The ITEA 3 Medolution project offers a great opportunity for Norima Innovation Division to showcase their expertise and develop a 'big-picture' viewpoint on smart health innovation.

"The Medolution project will run until May 2019, yet these early wins for Norima are not surprising – ongoing deliverables were built into the project up front," said Sheedy. "ITEA 3 has a 30+ year track record in multinational open innovation. The NRC IRAP and ITEA 3 partnership is one of the most powerful mechanisms available to support strong, ambitious Canadian SMEs to step up their game."

Sheedy helped Norima navigate the complexities of finding government support for Norima's participation in the ITEA 3 project, while the consortium partners sought funding from their own national sources. To mitigate risk and make use of the one-year delay before the Medolution research work began, Sheedy helped Norima build an NRC IRAP project to kick-start R&D for its role within the coming Medolution project. This support also helped Norima hire software developers and commercialization experts to accelerate growth of the company's new Innovation Division.

"Medolution provides an open innovation-style collaborative framework for partners to work jointly on technology development, creating valuable synergies and knowledge-sharing to bring new products to market more quickly," explained Kuik. "The atmosphere within Medolution is amazingly collegial. It's been a terrific way to build our team – with exposure to really big-picture thinkers."

Norima's current ITA, Travis Takeuchi, continues to support Norima as it prepares to demonstrate the effectiveness of its products in pilot situations and to establish markets for its Medolution-based technologies.

"Our ITAs have worked hard to really know us, and identified where we might have difficulties in such a complex venture," said Kuik. "They have a great sense of what is likely to work."

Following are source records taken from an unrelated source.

MapMan bin: RNA biosynthesis > RNA polymerase II-dependent transcription > transcription co-activation > MEDIATOR complex > tail module > component MED14
Species: Chenopodium quinoa
Database: MapMan bin assignment (PLAZA 5.0)
Identifier: 15.3.4.4.3.4
Parent terms: is a RNA biosynthesis > RNA polymerase II-dependent transcription > transcription co-activation > MEDIATOR complex > tail module

Genes assigned to this bin (2):
- AUR62001006
- AUR62004951
Pathway: Chloroalkane and chloroalkene degradation - Fodinisporobacter ferrooxydans
KEGG pathway ffe00625
Organism: Fodinisporobacter ferrooxydans (Prokaryotes > Bacteria > Bacilli > Fodinisporobacter)
Only part of this genome's gene assignments is listed here.
Class: Metabolism > Xenobiotics biodegradation and metabolism

Reactions:
- Chloroacetaldehyde => Chloroacetic acid. Chloroacetaldehyde + NAD+ + H2O <=> Chloroacetic acid + NADH + H+ (R05286, EC 1.2.1.3). Catalysed by aldehyde dehydrogenase (NAD+): LSG31_05640.
- trans-3-Chloro-2-propene-1-ol => trans-3-Chloroallyl aldehyde. trans-3-Chloro-2-propene-1-ol + NAD+ <=> trans-3-Chloroallyl aldehyde + NADH + H+ (R05233, EC 1.1.1.1). Catalysed by alcohol dehydrogenase, propanol-preferring: adhP (LSG31_10055).
- trans-3-Chloroallyl aldehyde => trans-3-Chloroacrylic acid. trans-3-Chloroallyl aldehyde + H2O <=> trans-3-Chloroacrylic acid + 2 H+ (R05237, EC 1.2.1.3). Catalysed by aldehyde dehydrogenase (NAD+): LSG31_05640.
- cis-3-Chloro-2-propene-1-ol => cis-3-Chloroallyl aldehyde. cis-3-Chloro-2-propene-1-ol + NAD+ <=> cis-3-Chloroallyl aldehyde + NADH + H+ (R05234, EC 1.1.1.1). Catalysed by alcohol dehydrogenase, propanol-preferring: adhP.
- cis-3-Chloroallyl aldehyde => cis-3-Chloroacrylic acid. cis-3-Chloroallyl aldehyde + H2O <=> cis-3-Chloroacrylic acid + 2 H+ (R05238, EC 1.2.1.3). Catalysed by aldehyde dehydrogenase (NAD+): LSG31_05640.
# Cytoskeleton organisation > plastid movement > actin stability co-factor (PMIR)

Organism: Zea mays
Source: MapMan bin assignment (PLAZA 5.0)

Genes assigned to this bin (3):
- LOC103636230 (Protein PLASTID MOVEMENT IMPAIRED 1-RELATED 1)
- LOC103651267 (Protein PLASTID MOVEMENT IMPAIRED 1-RELATED 1)
- LOC103651675 (Protein PLASTID MOVEMENT IMPAIRED 1-RELATED 1)

Identifier: 20.5.5
Parent terms: is a Cytoskeleton organisation > plastid movement
# Thiamine metabolism - Chlamydophila parapsittaci
KEGG pathway cpaa00730
Organism: Chlamydophila parapsittaci (Prokaryotes > Bacteria > Chlamydiota > Chlamydia)
Only part of this genome's gene assignments is listed here.
Class: Metabolism > Metabolism of cofactors and vitamins

Thiamine salvage pathway, HMP/HET => TMP (module M00899, partly present):
1) 5-(2-Hydroxyethyl)-4-methylthiazole => 4-Methyl-5-(2-phosphooxyethyl)thiazole. ATP + 5-(2-Hydroxyethyl)-4-methylthiazole <=> ADP + 4-Methyl-5-(2-phosphooxyethyl)thiazole (R04448, EC 2.7.1.50). Catalysed by hydroxyethylthiazole kinase: thiM (FI836_03770).
2) New starting compound: 4-Amino-5-hydroxymethyl-2-methylpyrimidine => 4-Amino-2-methyl-5-(phosphooxymethyl)pyrimidine. Reaction R03471. No gene of this genome is placed on this step.
3) 4-Amino-2-methyl-5-(phosphooxymethyl)pyrimidine => 4-Amino-5-hydroxymethyl-2-methylpyrimidine diphosphate. Reaction R04509. No gene of this genome is placed on this step.
4) 4-Amino-5-hydroxymethyl-2-methylpyrimidine diphosphate + 4-Methyl-5-(2-phosphooxyethyl)thiazole => Thiamin monophosphate. 4-Amino-5-hydroxymethyl-2-methylpyrimidine diphosphate + 4-Methyl-5-(2-phosphooxyethyl)thiazole <=> Diphosphate + Thiamin monophosphate (R03223, EC 2.5.1.3). Catalysed by thiamine-phosphate pyrophosphorylase: thiE (FI836_03765).

Further reactions:
* 4-Amino-5-hydroxymethyl-2-methylpyrimidine diphosphate + 2-(2-Carboxy-4-methylthiazol-5-yl)ethyl phosphate => Thiamin monophosphate. 4-Amino-5-hydroxymethyl-2-methylpyrimidine diphosphate + 2-(2-Carboxy-4-methylthiazol-5-yl)ethyl phosphate <=> Thiamin monophosphate + Diphosphate + CO2 (R10712, EC 2.5.1.3). Catalysed by thiamine-phosphate pyrophosphorylase: thiE.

"A lot of our work with the company at this point is strategic," said Takeuchi. "We've been doing the high-level work needed to connect the company to health care authorities that can become first-buyers of these advanced products. Canada's health care system is complex, with many levels and players, so this is not a simple task."

"This is the way of the future – to tackle big challenging problems through innovative R&D collaboration with many different players around the world."

David Kuik, CEO, Norima Consulting
 

Norima reaches for the horizon through collaboration

Doors continue to open for Norima Consulting at home and abroad. The company's Innovation Division has grown to 12 employees and the unit expects to reach $3 million in revenue in 2019, thus being a valuable addition to the consulting side of the business.

Norima is currently making arrangements to pilot its technologies in several assisted living facilities in Canada. The firm also recently signed a deal with Medic.Life of Utah to use Norima's data anonymization technology, developed through Medolution, to safeguard data collected through Medic.Life's smart toilets that can monitor a patient's health condition.

Kuik's enthusiasm for EUREKA and the open innovation-style model of Medolution is contagious. Now on the board of the Kids Brain Health Network, a Network of Centres of Excellence, Kuik is frequently asked to share his experience with Medolution.

"This is the way of the future – to tackle big challenging problems through innovative R&D collaboration with many different players around the world."